Through 11 holes he still trailed Molinari by two shots. On the diabolical 12th, a little par 3 set on the far side of Rae’s Creek, Molinari made a killing mistake. His tee shot fell short and rolled back into the water. In his turn, refusing as always the sucker bet of firing at the far-right Sunday pin position, Woods dropped his tee shot in the dead centre of the green; two putts later, he had come even with Molinari. When Molinari chunked a short chip into the pond fronting the 15th, Woods’ two-putt birdie there gave him the lead for good.
Tiger’s birdie at the 16th was his sixth of the day in a round of 70 for a tournament total of 275, one shot better than Dustin Johnson, Xander Schauffele and Brooks Koepka, who between them recorded 15 birdies and an eagle. At one point late in the going, the leader board had 10 men separated by two shots: five guys at 12 under, one at 11 under, four at 10 under. “All hell’s breaking loose,” the notes reported, another way of saying every Masters begins on the back nine Sunday.
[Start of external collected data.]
L-threonine biosynthesis in Solidesulfovibrio magneticus RS-1

Class: Amino-acid biosynthesis. Proteins placed by automatic annotation (unreviewed entries).

Sub-pathway: L-threonine from L-aspartate
Step 1 of 5: aspartate kinase (EC 2.7.2.4). Genes: DMR_17890 (C4XQB5)
  L-aspartate + ATP = 4-phospho-L-aspartate + ADP [RHEA:23776]
Step 2 of 5: aspartate-semialdehyde dehydrogenase (EC 1.2.1.11). Genes: asd (DMR_16050, C4XPB5)
  L-aspartate 4-semialdehyde + phosphate + NADP(+) = 4-phospho-L-aspartate + NADPH + H(+) [RHEA:24284]
Step 3 of 5: homoserine dehydrogenase (EC 1.1.1.3). Genes: hom (DMR_28990, C4XHL6)
  L-homoserine + NADP(+) = L-aspartate 4-semialdehyde + NADPH + H(+) [RHEA:15761]
Organism: Methanospirillum stamsii. Proteins placed by automatic annotation (unreviewed entries).

Sub-pathway: L-threonine from L-aspartate
Step 1 of 5: aspartate kinase (EC 2.7.2.4). Genes: DLD82_01255 (A0A2V2NBN2)
  L-aspartate + ATP = 4-phospho-L-aspartate + ADP [RHEA:23776]
Step 5 of 5: threonine synthase (EC 4.2.3.1). Genes: DLD82_14625 (A0A2V2N615)
  O-phospho-L-homoserine + H2O = L-threonine + phosphate [RHEA:10840]

Not placed at a step:
Other members. Genes: asd (DLD82_08695, A0A2V2NAJ1), DLD82_09460 (A0A2V2NAV6)

Pathway: L-threonine biosynthesis (amino-acid biosynthesis) in Methanospirillum stamsii.
L-threonine biosynthesis in Rhodospirillum centenum SW

Class: Amino-acid biosynthesis. Proteins placed by automatic annotation (unreviewed entries).

Sub-pathway: L-threonine from L-aspartate
Step 1 of 5: aspartate kinase (EC 2.7.2.4). Genes: lysC (RC1_2646, B6IUT9)
  L-aspartate + ATP = 4-phospho-L-aspartate + ADP [RHEA:23776]
Step 2 of 5: aspartate-semialdehyde dehydrogenase (EC 1.2.1.11). Genes: asd (RC1_3933, B6IYA1)
  L-aspartate 4-semialdehyde + phosphate + NADP(+) = 4-phospho-L-aspartate + NADPH + H(+) [RHEA:24284]
Step 4 of 5: homoserine kinase (EC 2.7.1.39). Genes: thrB (RC1_3648, B6IXH3)
  L-homoserine + ATP = O-phospho-L-homoserine + ADP + H(+) [RHEA:13985]
Step 5 of 5: threonine synthase (EC 4.2.3.1). Genes: thrC (RC1_3642, B6IXG7)
  O-phospho-L-homoserine + H2O = L-threonine + phosphate [RHEA:10840]

Not placed at a step:
Other members. Genes: hom (RC1_1305, B6IMP4)
L-threonine biosynthesis in Marnyiella aurantia

Class: Amino-acid biosynthesis. Proteins placed by automatic annotation (unreviewed entries).

Sub-pathway: L-threonine from L-aspartate
Step 1 of 5: aspartate kinase (EC 2.7.2.4). Genes: H2507_01185 (A0A7D7QL48)
  L-aspartate + ATP = 4-phospho-L-aspartate + ADP [RHEA:23776]
Step 2 of 5: aspartate-semialdehyde dehydrogenase (EC 1.2.1.11). Genes: asd (H2507_06840, A0A7D7LQZ6)
  L-aspartate 4-semialdehyde + phosphate + NADP(+) = 4-phospho-L-aspartate + NADPH + H(+) [RHEA:24284]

”There were so many different scenarios that could have transpired,” Woods said. “Leader board was absolutely packed and everyone was playing well. You couldn’t have had more drama than we all had out there, and now I know why I’m balding.” Hold a beat for the laugh, then: “This stuff is hard.”
It was this stuff:
Bubba! Birdie-birdie-eagle! Cantlay! Koepka’s back! Molinari’s wheels coming off! Finau, too! Day! Tiger’s smoothin’ along! Xander! Dustin’s 1 of 5 at 12 under, where’d he come from!?! Bye-bye, Molinari!
Yes, as he’d done in halcyon days when he owned the world, Tiger smoothed along when it mattered most. He let the lesser players find ways to damage themselves. This time, on holes 11 through 17, Woods went par-par-birdie-par-birdie-birdie-par and, when it no longer mattered, a bogey at the 18th where, after the last little putt, he allowed himself, for the first time all day, a moment of celebration. He threw high and wide his arms to the thousands of fans, jubilant and raucous, the air ringing with “Tiger! Tiger!” Coming off the green, he embraced his mother, Tida, and his children, Sam and Charlie, before moving through a handshake line of players celebrating their old hero reborn, Koepka, and Justin Thomas, Bubba Watson, Mike Weir, Zach Johnson.
Six months ago, Woods said, he began preparing for this Masters. If he is to match Nicklaus’s record 18 majors, the most likely starting place was Augusta National, where he first had historic success, the youngest Masters winner ever, the biggest margin of victory ever. Come this summer, the U.S. Open will be played at another of his favourite places, Pebble Beach.
So, is the Nicklaus record on his mind?
Not now, he said. Not on this great day.
“I’m sure that I’ll probably think about it going down the road.”
The old dad, 43, was happier thinking about Sam, 11, and Charlie, 10.
“For them to be here and see what it’s like to have their dad win a major championship, I hope that’s something they’ll never forget.”
Tiger did know what’s next for him.
“I’m excited,” he said, “about show-and-tell at school.”